CANADIAN CULTURE IS …

CANADIAN CULTURE IS … David W. Watts 24/11/2008

The phrase “Canadian culture” may seem like a contradiction.

For some, “culture” evokes elitism: hoity-toity people in furs and patent leather shoes, consuming hors d’oeuvres at the “galas” our PM spoke of while their fellow citizens hang out in video shops. For these “culture” may be a class thing, but it’s not a national one.

To others, shared culture isn’t a problem but a Canadian one is. They see Newfoundland culture, Québec, aboriginal and western cultures without much in common. Canada may have a history and institutions but these are seen very differently in our different regions.

These people might not go as far as the premier who said “Canada is not a country,” but they might agree “Canadian culture” is no more than a budget for funding local artists.

We could spend time debating these points. For now we’ll point out that Culture is more than the first group thinks, and “Canadian” is broader than the second group imagines.

Culture is like language: it’s not a question of whether but what kind you have. Every national culture is a mixture: The Scots, for instance, come from lowlands, highlands and islands: kilts, bagpipes and haggis are from parts of the country, but they’re all Scottish.

“Aboriginal” is a catchword for hundreds of cultures that share some ways of looking at life. And “Canadian” culture is a broad palette that spans a wide spectrum:

Canadian culture is a conversation. It brings people together, reflecting something shared within a group, and it helps them relate to others. This is obvious for folk culture such as traditional songs and dances. It also applies to expressions by artists who seem eccentric.

The paintings of the Group of Seven were at first disquieting to many people. In time they came to be recognized as representing our country in a deep and powerful way.

So Canadian culture is a conversation, a connective within a collective that shares it.

Second, Canadian culture is unfinished and undefinable: unfinished because it’s always growing and changing, like Canada itself. 500 years ago Kanata meant living in huts by a river. 300 years ago to be Canadian meant to be French and Catholic in North America.

140 years ago “Canadian” extended beyond the Saint Lawrence to include the Maritimes, the west and the north.

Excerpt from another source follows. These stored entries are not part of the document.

hsa-miR-3692-3p, hsa-miR-7110-3p, hsa-miR-4483, hsa-miR-4279, hsa-miR-3622b-3p, hsa-miR-4786-3p, hsa-miR-302e, hsa-miR-4677-5p, hsa-miR-548t-5p, hsa-miR-4650-3p, hsa-miR-3199, hsa-miR-449a, hsa-miR-6780b-3p, hsa-miR-548ah-5p, hsa-miR-1193, hsa-miR-6818-5p, hsa-miR-4486, hsa-miR-542-5p, hsa-miR-6814-5p, hsa-miR-4499, hsa-miR-2053, hsa-miR-8070, hsa-miR-539-3p, hsa-miR-4753-3p, hsa-miR-15b-3p,
hsa-miR-561-3p, hsa-miR-140-5p, hsa-miR-518f-3p, hsa-miR-532-3p, hsa-miR-100-3p, hsa-miR-27a-3p, hsa-miR-6501-3p, hsa-miR-582-5p, hsa-miR-302c-5p, hsa-miR-6780b-5p, hsa-miR-6735-3p, hsa-miR-874-5p, hsa-miR-4780, hsa-miR-8078, hsa-miR-4446-5p, hsa-miR-1184, hsa-miR-363-3p, hsa-miR-942-3p, hsa-miR-922, hsa-miR-1910-3p, hsa-miR-510-5p, hsa-miR-6772-3p, hsa-miR-1295b-3p, hsa-miR-513c-5p, hsa-miR-655-5p,
hsa-miR-3187-5p, hsa-miR-6868-5p, hsa-miR-3679-5p, hsa-miR-5688, hsa-miR-4716-3p, hsa-miR-302d-3p, hsa-miR-939-5p, hsa-miR-873-5p, hsa-miR-210-5p, hsa-miR-216a-5p, hsa-miR-3681-3p, hsa-miR-6721-5p, hsa-miR-4313, hsa-miR-3185, hsa-miR-483-5p, hsa-miR-6892-3p, hsa-miR-656-3p, hsa-miR-1237-3p, hsa-miR-4672, hsa-miR-532-5p, hsa-miR-3190-5p, hsa-miR-6739-5p, hsa-miR-6833-3p, hsa-miR-3928-5p, hsa-miR-4768-5p,
hsa-miR-3913-5p, hsa-miR-376a-5p, hsa-miR-6823-5p, hsa-miR-653-3p, hsa-miR-6787-5p, hsa-miR-4636, hsa-miR-629-5p, hsa-miR-30d-3p, hsa-miR-6733-5p, hsa-miR-146a-5p, hsa-miR-4711-5p, hsa-miR-4294, hsa-miR-4474-3p, hsa-miR-6512-3p, hsa-miR-3614-5p, hsa-miR-142-5p, hsa-miR-365a-5p, hsa-miR-3184-3p, hsa-miR-371b-5p, hsa-miR-7843-3p, hsa-miR-3135b, hsa-miR-6867-3p, hsa-miR-3133, hsa-miR-3173-3p, hsa-miR-761,
hsa-miR-6500-3p, hsa-miR-524-5p, hsa-miR-6731-3p, hsa-miR-143-5p, hsa-miR-4659b-5p, hsa-miR-4507, hsa-miR-6808-5p, hsa-miR-432-3p, hsa-miR-5585-3p, hsa-miR-4525, hsa-miR-7-1-3p, hsa-miR-4653-5p, hsa-miR-6843-3p, hsa-miR-4690-5p, hsa-miR-550a-3p, hsa-miR-6882-3p, hsa-miR-6847-3p, hsa-miR-4433b-5p, hsa-miR-520f-3p, hsa-miR-133a-5p, hsa-miR-4302, hsa-miR-6832-5p, hsa-miR-4733-5p, hsa-miR-193b-5p, hsa-miR-769-5p,
hsa-miR-6790-3p, hsa-miR-561-5p, hsa-miR-2116-3p, hsa-miR-222-3p, hsa-miR-20b-3p, hsa-miR-6838-5p, hsa-miR-1303, hsa-miR-6513-5p, hsa-miR-6883-3p, hsa-miR-5003-5p, hsa-miR-5695, hsa-miR-6792-3p, hsa-miR-4685-3p, hsa-miR-556-5p, hsa-miR-204-3p, hsa-miR-4723-5p, hsa-miR-6502-3p, hsa-miR-6079, hsa-miR-3922-5p, hsa-miR-7-5p, hsa-miR-302f, hsa-miR-219b-3p, hsa-miR-934, hsa-miR-2276-3p, hsa-miR-4757-5p,
hsa-miR-6842-5p, hsa-miR-1252-5p, hsa-miR-6799-5p, hsa-miR-8062, hsa-miR-151b, hsa-miR-23b-5p, hsa-miR-6811-5p, hsa-miR-1913, hsa-miR-6809-3p, hsa-miR-1292-3p, hsa-miR-2681-5p, hsa-miR-125a-3p, hsa-miR-181a-5p, hsa-miR-6734-3p, hsa-miR-6750-3p, hsa-miR-6764-5p, hsa-miR-1275, hsa-miR-1322, hsa-miR-93-5p, hsa-miR-5009-3p, hsa-miR-587, hsa-miR-650, hsa-miR-487b-5p, hsa-miR-541-3p, hsa-miR-7851-3p,
hsa-miR-4423-5p, hsa-miR-4668-3p, hsa-miR-1270, hsa-miR-1343-3p, hsa-miR-6751-3p, hsa-let-7a-5p, hsa-miR-765, hsa-miR-493-3p, hsa-miR-125b-5p, hsa-miR-4677-3p, hsa-miR-4767, hsa-miR-8073, hsa-miR-330-3p, hsa-miR-6800-5p, hsa-miR-6804-3p, hsa-miR-6724-5p, hsa-miR-149-5p, hsa-miR-6771-5p, hsa-miR-8084, hsa-miR-29b-1-5p, hsa-miR-3160-3p, hsa-miR-92b-3p, hsa-miR-30e-5p, hsa-miR-93-3p, hsa-miR-3130-3p,
hsa-miR-1236-3p, hsa-miR-7152-5p, hsa-miR-4448, hsa-miR-637, hsa-miR-4289, hsa-miR-6880-5p, hsa-miR-6865-5p, hsa-miR-6852-5p, hsa-miR-3689c, hsa-miR-1307-3p, hsa-miR-214-3p, hsa-miR-6085, hsa-miR-7109-5p, hsa-miR-1257, hsa-miR-5186, hsa-miR-6804-5p, hsa-miR-6737-5p, hsa-miR-6759-5p, hsa-miR-552-5p, hsa-miR-3617-5p, hsa-miR-4646-3p, hsa-miR-6511b-5p, hsa-miR-129-5p, hsa-miR-6073, hsa-miR-4659b-3p,
hsa-miR-744-3p, hsa-miR-4524b-3p, hsa-miR-6882-5p, hsa-miR-134-5p, hsa-miR-6834-5p, hsa-miR-4514, hsa-miR-663b, hsa-miR-7150, hsa-miR-3612, hsa-miR-186-5p, hsa-miR-1245b-5p, hsa-miR-4652-5p, hsa-miR-5007-5p, hsa-miR-1180-5p, hsa-miR-6783-5p, hsa-miR-4707-3p, hsa-miR-105-5p, hsa-let-7i-5p, hsa-miR-4693-5p, hsa-miR-214-5p, hsa-miR-6089, hsa-miR-1267, hsa-miR-504-5p, hsa-miR-8066, hsa-miR-18a-5p,
hsa-miR-5701, hsa-miR-4747-3p, hsa-miR-19b-3p, hsa-miR-4797-5p, hsa-miR-6501-5p, hsa-miR-3132, hsa-miR-107, hsa-miR-4458, hsa-miR-6506-5p, hsa-miR-3943, hsa-miR-6769a-3p, hsa-miR-4307, hsa-miR-211-3p, hsa-miR-541-5p, hsa-miR-6798-5p, hsa-miR-4438, hsa-miR-212-5p, hsa-miR-6860, hsa-miR-4732-5p, hsa-miR-1914-5p, hsa-miR-1207-3p, hsa-miR-3665, hsa-miR-4524b-5p, hsa-miR-6720-3p, hsa-miR-33b-3p,
hsa-miR-4740-3p, hsa-miR-3151-5p, hsa-miR-5572, hsa-miR-1200, hsa-miR-1295b-5p, hsa-miR-3192-5p, hsa-miR-3129-5p, hsa-miR-340-3p, hsa-miR-4673, hsa-miR-1343-5p, hsa-miR-4324, hsa-miR-519c-3p, hsa-miR-9500, hsa-miR-3184-5p, hsa-miR-194-3p, hsa-miR-34a-5p, hsa-miR-6817-5p, hsa-miR-1295a, hsa-miR-1227-3p, hsa-miR-3142, hsa-miR-4801, hsa-miR-6780a-5p, hsa-miR-106b-3p, hsa-miR-4665-5p, hsa-miR-4477a,
hsa-miR-5196-5p, hsa-miR-548aj-3p, hsa-miR-30c-1-3p, hsa-miR-1296-5p, hsa-miR-4756-3p, hsa-miR-383-5p, hsa-miR-7156-3p, hsa-miR-3664-5p, hsa-miR-3921, hsa-miR-5590-3p, hsa-miR-452-3p, hsa-miR-3156-5p, hsa-miR-6748-5p, hsa-miR-6732-3p, hsa-miR-877-5p, hsa-miR-604, hsa-miR-6768-5p, hsa-miR-4524a-3p, hsa-miR-3646, hsa-miR-8055, hsa-miR-4719, hsa-miR-6791-3p, hsa-miR-6752-3p, hsa-miR-326, hsa-miR-3674,
hsa-miR-4320, hsa-miR-122-5p, hsa-miR-148b-3p, hsa-miR-25-3p, hsa-miR-7847-3p, hsa-miR-215-3p, hsa-miR-520c-3p, hsa-miR-6893-5p, hsa-miR-5681b, hsa-miR-6887-5p, hsa-miR-127-5p, hsa-miR-570-3p, hsa-miR-616-5p, hsa-miR-5006-3p, hsa-miR-3074-5p, hsa-miR-1290, hsa-miR-5683, hsa-miR-30b-3p, hsa-miR-1272, hsa-miR-23c, hsa-miR-648, hsa-miR-7111-3p, hsa-miR-18b-5p, hsa-miR-4464, hsa-miR-3126-5p,
hsa-miR-1224-3p, hsa-miR-1245b-3p, hsa-miR-3180-5p, hsa-miR-125b-2-3p, hsa-miR-3156-3p, hsa-miR-520g-3p, hsa-miR-4664-5p, hsa-miR-371b-3p, hsa-miR-6127, hsa-miR-4716-5p, hsa-miR-1304-5p, hsa-miR-2276-5p, hsa-miR-5571-5p, hsa-miR-5011-5p, hsa-miR-1185-1-3p, hsa-miR-500a-3p, hsa-miR-4460, hsa-miR-596, hsa-miR-26a-2-3p, hsa-miR-658, hsa-miR-8085, hsa-miR-6890-3p, hsa-miR-670-5p, hsa-miR-593-5p, hsa-miR-99a-5p,
hsa-miR-2467-3p, hsa-miR-7153-5p, hsa-miR-377-3p, hsa-miR-4760-3p, hsa-miR-3175, hsa-miR-6835-3p, hsa-miR-372-3p, hsa-miR-6504-3p, hsa-miR-6844, hsa-miR-216b-5p, hsa-miR-331-3p, hsa-miR-3942-3p, hsa-miR-548av-5p, hsa-miR-5698, hsa-miR-424-5p, hsa-miR-6813-5p, hsa-miR-4680-5p, hsa-miR-4531, hsa-miR-513c-3p, hsa-miR-1301-3p, hsa-miR-6513-3p, hsa-miR-4282, hsa-miR-208b-5p, hsa-miR-6857-5p, hsa-miR-3606-3p,
hsa-miR-4726-5p, hsa-miR-1185-2-3p, hsa-miR-203b-5p, hsa-miR-30a-5p, hsa-miR-4481, hsa-miR-27b-3p, hsa-miR-944, hsa-miR-4698, hsa-miR-577, hsa-miR-593-3p, hsa-miR-4772-3p, hsa-miR-5584-5p, hsa-miR-30b-5p, hsa-miR-3680-5p, hsa-miR-33a-3p, hsa-miR-193a-3p, hsa-miR-4733-3p, hsa-miR-378g, hsa-miR-384, hsa-miR-939-3p, hsa-miR-29a-3p, hsa-miR-8071, hsa-miR-5196-3p, hsa-miR-1226-5p, hsa-miR-6796-3p,
hsa-miR-4685-5p, hsa-miR-924, hsa-miR-377-5p, hsa-miR-6873-3p, hsa-miR-3714, hsa-miR-4694-3p, hsa-miR-34b-3p, hsa-let-7c-5p, hsa-miR-5002-5p, hsa-miR-6779-5p, hsa-miR-219a-2-3p, hsa-miR-3926, hsa-miR-6754-3p, hsa-miR-1276, hsa-miR-520b-3p, hsa-miR-449b-3p, hsa-miR-3122, hsa-miR-4528, hsa-miR-4700-3p, hsa-miR-4689, hsa-miR-345-5p, hsa-miR-146b-5p, hsa-miR-589-5p, hsa-miR-651-3p, hsa-miR-4539,
hsa-miR-26a-1-3p, hsa-miR-613, hsa-miR-3123, hsa-miR-1266-3p, hsa-miR-558, hsa-miR-1288-5p, hsa-miR-633, hsa-miR-5010-5p, hsa-miR-205-3p, hsa-miR-331-5p, hsa-miR-4301, hsa-miR-6817-3p, hsa-miR-6747-5p, hsa-miR-92a-2-5p, hsa-miR-4478, hsa-miR-96-5p, hsa-miR-2110, hsa-miR-4726-3p, hsa-miR-4639-3p, hsa-miR-591, hsa-miR-4271, hsa-miR-7158-5p, hsa-miR-218-5p, hsa-miR-3144-5p, hsa-miR-4489,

But 90 years ago it still means to be British in North America.

Canadian culture reflects this flow in a river of human activity. Now it’s been stretched by multiculturalism and new strength of First Nations. And it is unfinished because it is

Living, and mirroring the lives of living, growing people. If it’s not alive it’s no longer part of our culture. The Behotuk of Newfoundland are part of our history and prehistory but not of our culture. Likewise the Orange Order that demonstrated against the French here as they did against Catholics in Northern Ireland. It, too, is not part of our culture.

Canadian culture is a conversation, it is unfinished, it is living and it is …

Tangible. To be alive, as we know life, a spirit must be material in some way. An idea is not part of our culture unless it is embodied. “Multiculturalism” is, because of the people that are here. “Bilingualism” is, too, because Canadians overlap in speaking English and French. The “social safety net” is more than an idea: it exists in programs and institutions in all our provinces and territories. Without the tangible expression, it would not be so.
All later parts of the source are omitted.